If anything #hist5702x has challenged me, as a historian, to think about history through different, untraditional, lenses and to do history using different, untraditional, approaches. History can be explored, approached, engaged with and understood through digital platforms and using digital technologies. I have been inspired by the idea that historians should not be confined to paper and the written record, and that representations of history which transcend traditional academic boundaries and extend into the digital world can actually be more meaningful and engaging for its audience. I’ve been especially struck by our discussions of how the digital world invites users to experience history as a way of learning, to interact with history as a way of understanding and critically thinking about people, events and places of
the past.

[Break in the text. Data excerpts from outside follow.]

Name of this pathway: Metabolic pathways - Pseudothermotoga lettingae
KEGG pathway tle01100
# Terpenoid backbone biosynthesis - Staphylococcus aureus Bmb9393 (MRSA)
KEGG pathway saur00900
Organism: Staphylococcus aureus Bmb9393 (MRSA) (Prokaryotes > Bacteria > Bacilli > Staphylococcus)
Class: Metabolism > Metabolism of terpenoids and polyketides

[C10-C20 isoprenoid biosynthesis, bacteria (module M00364, complete in this genome)]
Step 1: Dimethylallyl diphosphate + Isopentenyl diphosphate => Geranyl diphosphate. Dimethylallyl diphosphate + Isopentenyl diphosphate <=> Diphosphate + Geranyl diphosphate (R01658, EC 2.5.1.1). Catalysed by geranylgeranyl diphosphate synthase, type II: ispA (SABB_05032).
Step 2: Geranyl diphosphate + Isopentenyl diphosphate => trans,trans-Farnesyl diphosphate. Geranyl diphosphate + Isopentenyl diphosphate <=> Diphosphate + trans,trans-Farnesyl diphosphate (R02003, EC 2.5.1.10). Catalysed by geranylgeranyl diphosphate synthase, type II: ispA.
Step 3: trans,trans-Farnesyl diphosphate + Isopentenyl diphosphate => Geranylgeranyl diphosphate. trans,trans-Farnesyl diphosphate + Isopentenyl diphosphate <=> Diphosphate + Geranylgeranyl diphosphate (R02061, EC 2.5.1.29). Catalysed by geranylgeranyl diphosphate synthase, type II: ispA.

[C5 isoprenoid biosynthesis, mevalonate pathway (module M00095, partly present)]
Step 1: Acetyl-CoA <=> Acetoacetyl-CoA. 2 Acetyl-CoA <=> CoA + Acetoacetyl-CoA (R00238, EC 2.3.1.9). Catalysed by acetyl-CoA C-acetyltransferase: vraB (SABB_00626), SABB_02275.
Step 2: Acetoacetyl-CoA + Acetyl-CoA => (S)-3-Hydroxy-3-methylglutaryl-CoA. (S)-3-Hydroxy-3-methylglutaryl-CoA + CoA <=> Acetyl-CoA + H2O + Acetoacetyl-CoA (R01978, EC 2.3.3.10). Catalysed by hydroxymethylglutaryl-CoA synthase: SABB_02664.
Step 3: (S)-3-Hydroxy-3-methylglutaryl-CoA => (R)-Mevalonate. Reaction R02082. No gene of this genome is placed on this step.
Step 4: (R)-Mevalonate => (R)-5-Phosphomevalonate. ATP + (R)-Mevalonate <=> ADP + (R)-5-Phosphomevalonate (R02245, EC 2.7.1.36). Catalysed by mevalonate kinase: mvk (SABB_00639).
Step 5: (R)-5-Phosphomevalonate => (R)-5-Diphosphomevalonate. ATP + (R)-5-Phosphomevalonate <=> ADP + (R)-5-Diphosphomevalonate (R03245, EC 2.7.4.2). Catalysed by phosphomevalonate kinase: SABB_00641.
Step 6: (R)-5-Diphosphomevalonate => Isopentenyl diphosphate. ATP + (R)-5-Diphosphomevalonate <=> ADP + Orthophosphate + Isopentenyl diphosphate + CO2 (R01121, EC 4.1.1.33). Catalysed by diphosphomevalonate decarboxylase: mvaD (SABB_00640).
Step 7: Isopentenyl diphosphate <=> Dimethylallyl diphosphate (R01123, EC 5.3.3.2). Catalysed by isopentenyl-diphosphate Delta-isomerase: fni (SABB_01329).

[Further reactions]
  (S)-3-Hydroxy-3-methylglutaryl-CoA <=> (R)-Mevalonate. (R)-Mevalonate + CoA + 2 NAD+ <=> (S)-3-Hydroxy-3-methylglutaryl-CoA + 2 NADH + 2 H+ (R02081, EC 1.1.1.88). Catalysed by hydroxymethylglutaryl-CoA reductase: mvaA (SABB_01137).
  4-(Cytidine 5'-diphospho)-2-C-methyl-D-erythritol => 2-Phospho-4-(cytidine 5'-diphospho)-2-C-methyl-D-erythritol. 4-(Cytidine 5'-diphospho)-2-C-methyl-D-erythritol + ATP <=> 2-Phospho-4-(cytidine 5'-diphospho)-2-C-methyl-D-erythritol + ADP (R05634, EC 2.7.1.148). Catalysed by 4-diphosphocytidyl-2-C-methyl-D-erythritol kinase: ispE (SABB_02550).
  trans,trans-Farnesyl diphosphate => di-trans,poly-cis-Undecaprenyl diphosphate. trans,trans-Farnesyl diphosphate + 8 Isopentenyl diphosphate <=> di-trans,poly-cis-Undecaprenyl diphosphate + 8 Diphosphate (R06447, EC 2.5.1.31). Catalysed by undecaprenyl diphosphate synthase: uppS (SABB_00246).
  trans,trans-Farnesyl diphosphate => all-trans-Heptaprenyl diphosphate. trans,trans-Farnesyl diphosphate + 4 Isopentenyl diphosphate <=> all-trans-Heptaprenyl diphosphate + 4 Diphosphate (R09247, EC 2.5.1.30). Catalysed by heptaprenyl diphosphate synthase component 1: SABB_00045; heptaprenyl diphosphate synthase component 2: hepT (SABB_00047).

[Modules complete in this genome]
  C10-C20 isoprenoid biosynthesis, bacteria (M00364)
blankName (saracardoso/Metabolic_Models): Vitamin D metabolism
Organism: Homo sapiens
28 reactions and 10 genes.

reaction | equation | compartment | EC | gene rule | PMID
MAR02117 | H+ + NADPH + O2 + vitamin D3 → calcidiol + H2O + NADP+ | mitochondria | 1.14.13.- | CYP2E1 or CYP27A1 | 7937829 Closed in the default model.
MAR02138 | calcidiol + H+ + NADPH + O2 → (24R)-24,25-dihydroxycalciol + H2O + NADP+ | mitochondria | 1.14.13.126 | CYP24A1 | 12466393, 12485911
MAR02140 | (24R)-24,25-dihydroxycalciol + H+ + NADH + O2 → calcitetrol + H2O + NAD+ | mitochondria | 1.14.13.126 | CYP24A1 | - Closed in the default model.
MAR02143 | calcitetrol + H+ + NADPH + O2 → 24-oxo-1alpha,25-dihydroxyvitamin D3 + 2 H2O + NADP+ | mitochondria | 1.14.13.- | COQ6 or CYP2E1 or CYP4V2 | -
MAR02145 | 24-oxo-1alpha,25-dihydroxyvitamin D3 + H+ + NADPH + O2 → 24-oxo-1alpha,23,25-trihydroxyvitamin D3 + H2O + NADP+ | mitochondria | 1.14.13.- | COQ6 or CYP2E1 or CYP4V2 | 11012668
MAR08006 | (24R)-24,25-dihydroxycalciol + H+ + NADPH + O2 → calcitetrol + H2O + NADP+ | mitochondria | - | - | - Closed in the default model.
MAR02767: RE1309M | (24R)-24,25-dihydroxycalciol + H+ + NADH + O2 → 23S,25,26-trihydroxyvitamin D3 + H2O + NAD+ | mitochondria | 3.4.24.16 | CYP24A1 | 11012668
MAR02134 | 23S,25,26-trihydroxyvitamin D3 + O2 → 25-hydroxyvitamin D3-26,23-lactol + H2O2 | mitochondria | 1.14.13.- | COQ6 or CYP2E1 or CYP4V2 | 11012668
MAR02136 | 25-hydroxyvitamin D3-26,23-lactol + O2 → 25-hydroxyvitamin D3-26,23-lactone + H2O2 | mitochondria | 1.14.13.- | COQ6 or CYP2E1 or CYP4V2 | 11012668
MAR08008 | calcidiol + H+ + NADPH + O2 → calcitriol + H2O + NADP+ | mitochondria | - | LRP2 and CUBN and CYP27B1 and GC | - Closed in the default model.
MAR02130 | 23s,25-dihydroxyvitamin D3 + H2O + NADP+ → calcidiol + H+ + NADPH + O2 | mitochondria | 1.14.13.- | COQ6 or CYP2E1 or CYP4V2 | 11012668 Closed in the default model.
MAR02132 | 23s,25-dihydroxyvitamin D3 + H+ + NADH + O2 → 23S,25,26-trihydroxyvitamin D3 + H2O + NAD+ | mitochondria | 1.14.13.- | COQ6 or CYP2E1 or CYP4V2 | 11012668 Closed in the default model.
MAR07996 | H+ + NADPH + O2 + vitamin D2 → 25-hydroxyvitamin D2 + H2O + NADP+ | mitochondria | 1.14.13.15 | CYP27A1 | -
MAR07999 | 25-hydroxyvitamin D2 + H+ + NADPH + O2 → 24R,25-dihyoxyvitamin D2 + H2O + NADP+ | mitochondria | 1.14.13.126 | CYP24A1 | -
MAR08004 | 25-hydroxyvitamin D2 + H+ + NADPH + O2 → 1-alpha,25-dihydroxyvitamin D2 + H2O + NADP+ | mitochondria | - | LRP2 and CUBN and CYP27B1 and GC | - Closed in the default model.
MAR08011 | previtamin D3 → provitamin D3 | cytosol | - | - | - Closed in the default model.
MAR02114 | provitamin D3 → vitamin D3 | cytosol | - | - | -
MAR02115 | H+ + NADPH + O2 + vitamin D3 → calcidiol + H2O + NADP+ | cytosol | 1.14.13.159 | CYP2R1 | 15465040, 7937829
MAR02118 | calcidiol + H+ + NADPH + O2 → calcitriol + H2O + NADP+ | cytosol | 1.14.13.13 | LRP2 and CUBN and CYP27B1 and GC | 11856765, 12855575 Closed in the default model.
MAR02129 | calcidiol + H+ + NADPH + O2 → 23s,25-dihydroxyvitamin D3 + H2O + NADP+ | cytosol | 1.14.13.- | COQ6 or CYP2E1 or CYP4V2 | 11012668
MAR02131 | 23s,25-dihydroxyvitamin D3 + H+ + NADH + O2 → 23S,25,26-trihydroxyvitamin D3 + H2O + NAD+ | cytosol | 1.14.13.- | COQ6 or CYP2E1 or CYP4V2 | 11012668
MAR02133 | 23S,25,26-trihydroxyvitamin D3 + O2 → 25-hydroxyvitamin D3-26,23-lactol + H2O2 | cytosol | 1.14.13.- | COQ6 or CYP2E1 or CYP4V2 | 11012668
MAR02135 | 25-hydroxyvitamin D3-26,23-lactol + O2 → 25-hydroxyvitamin D3-26,23-lactone + H2O2 | cytosol | 1.14.13.- | COQ6 or CYP2E1 or CYP4V2 | 11012668
MAR02137 | calcidiol + H+ + NADPH + O2 → (24R)-24,25-dihydroxycalciol + H2O + NADP+ | cytosol | 1.14.13.126 | CYP24A1 | 12466393, 12485911
MAR02139 | (24R)-24,25-dihydroxycalciol + H+ + NADH + O2 → calcitetrol + H2O + NAD+ | cytosol | 1.14.13.126 | CYP24A1 | -
MAR02142 | calcitetrol + H+ + NADPH + O2 → 24-oxo-1alpha,25-dihydroxyvitamin D3 + 2 H2O + NADP+ | cytosol | 1.14.13.- | COQ6 or CYP2E1 or CYP4V2 | -
MAR02144 | 24-oxo-1alpha,25-dihydroxyvitamin D3 + H+ + NADPH + O2 → 24-oxo-1alpha,23,25-trihydroxyvitamin D3 + H2O + NADP+ | cytosol | 1.14.13.- | COQ6 or CYP2E1 or CYP4V2 | 11012668
MAR08014 | previtamin D3 → vitamin D3 | cytosol | - | - | - Closed in the default model.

I’d like to use this space then, the final post for #hist5702x (which will also be the longest, you’ve been warned!), to reflect on this ideas a bit more deeply. While I will draw upon our processes and experiencing developing our Air Canada AR booklet, I also want to use this space to engage with other digital history platforms that invite historians to do history differently. To meaningfully capture my own journey and how my relationship with the digital world has evolved, I figured I had to do digital history myself, to actually create, using digital the tools and technologies we’ve been introduced to throughout this course.

I came to #hist5702x curious and eager. While I was still apprehensive to stray too far away from the comfort of the archive and the familiarity of essay writing, I was intrigued by the idea of other digital platforms and tools that could offer new ways of telling history. I came to the course with goal related to my MA research; I wanted to learn how to digitally visualize the ways in which people attach meanings, memories and stories of the past to physical spaces and landscapes. As I quote in my very first #hist5702x blog post of this semester, I want to learn how to visualize these relationships and meanings digitally through maps and photographs and people’s memories. Maybe even through augmented reality!” My interests in embodied histories and the digital world thus became the major theme of my learning and something that I continually returned to as I reflected upon the course in my blog posts.

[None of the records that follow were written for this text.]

AGORA2 Salmonella enterica subsp enterica serovar Anatum str 06 0532: Butanoate metabolism
Organism: Salmonella enterica subsp enterica serovar Anatum str 06 0532
11 reactions and 11 genes.

- (S)-3-hydroxybutanoyl-CoA(4-) <=> (R)-3-hydroxybutanoyl-CoA(4-) in the cytosol. (S)-3-Hydroxybutanoyl-coa[c] 3-epimerase (EC 5.1.2.3), encoded by (L089_RS0106725 or L089_RS0101395) or (L089_RS0106725 or L089_RS0101395). MetaNetX MNXR6494.
- (R)-3-hydroxybutyrate + NAD+ <=> Acetoacetate + H+ + NADH in the cytosol. (R)-3-Hydroxybutanoate:NAD+ oxidoreductase (EC 1.1.1.30), encoded by L089_RS0121190. MetaNetX MNXR943.
- Acetoacetyl-CoA + Acetate <=> Acetoacetate + Acetyl-CoA in the cytosol. Acetyl-CoA:acetoacetyl-CoA transferase, reversible (EC 2.8.3.8), encoded by L089_RS0119710 and L089_RS0119710. MetaNetX MNXR340.
- 4-Hydroxybutanoate + Acetyl-CoA <=> 4-Hydroxybutyryl-CoA + Acetate in the cytosol. acetyl-CoA: 4-hydroxybutanoate CoA transferase (EC 2.8.3.-), encoded by L089_RS0122200. MetaNetX MNXR16028.
- Acetate + Butanoyl-CoA <=> Acetyl-CoA + Butyrate in the cytosol. Acetyl-CoA:butyrate-CoA transferase, reversible (EC 2.8.3.8), encoded by L089_RS0119710 and L089_RS0119710. MetaNetX MNXR980.
- Glutaconoyl-CoA <=> crotonoyl-CoA(4-) + CO2 in the cytosol. Glutaconyl-1-CoA carboxy-lyase, encoded by WP_001180856.1.
- crotonoyl-CoA(4-) + H+ + NADH <=> Butanoyl-CoA + NAD+ in the cytosol. acyl-CoA dehydrogenase (butanoyl-CoA) (EC 1.3.8.1), encoded by L089_RS0112740. MetaNetX MNXR410.
- FAD + glutaryl-CoA(5-) + H+ => crotonoyl-CoA(4-) + CO2 + FADH2 in the cytosol. glutaryl-CoA dehydrogenase (EC 1.3.8.6), no gene assigned. MetaNetX MNXR83034.
- Hydroxymethylglutaryl-CoA => Acetoacetate + Acetyl-CoA in the cytosol. Hydroxymethylglutaryl-CoA lyase (EC 4.1.3.4), encoded by L089_RS0122210. MetaNetX MNXR2984.
- H2O + NAD+ + Succinic semialdehyde <=> 2 H+ + NADH + Succinate in the cytosol. succinate-semialdehyde dehydrogenase (NAD), reversible (EC 1.2.1.16, 1.2.1.24), encoded by L089_RS0117775 or L089_RS0104785. MetaNetX MNXR4909.
- H2O + NADP+ + Succinic semialdehyde <=> 2 H+ + NADPH + Succinate in the cytosol. succinate-semialdehyde dehydrogenase (NADP), reversible (EC 1.2.1.16), encoded by L089_RS0120540. MetaNetX MNXR4910.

To use a different method to consider the ideas and issues that stood out in my learning this semester, I entered all of  my #hist5702x blog posts into Voyant Tools, a web-based platform that allows users to analyze text. This digital tool,
while confirming what I already know, provides an appealing visual display of the most frequent words I use in my blog post. I chose to reflect on what I found through Voyant in a Tapesty,a simple digital storytelling tool that invites users to interact with story by clicking, or tapping, to move forward in the story. Check it out! (or see below.)

A Journey Through #hist5702x Blog Posts

Both Voyant and Tapestry offer more engaging and interactive experiences of text, they encourage an element of fun and play. But, sometimes I wonder if Digital Humanities (DH) puts too much emphasis on play, and not enough on critical reflection and analysis of the digital tools and platforms it uses or creates. I mention some of the limitations of Voyant Tools in my Tapestry production, but even Tapestry as a platform for telling stories has limitations. Tapestry’s framework only allows creators to tell a story that moves forward, in one direction. It gives users only one choice, and their interaction is very limited and controlled by the constraints of the platform. Such limitations, however, do not seem to be addressed in the DH literature. Rather, digital tools like Tapestry and Voyant are vehemently celebrated in the DH circle as innovative and exciting alternatives to the boring history book. No questions asked, no looking back.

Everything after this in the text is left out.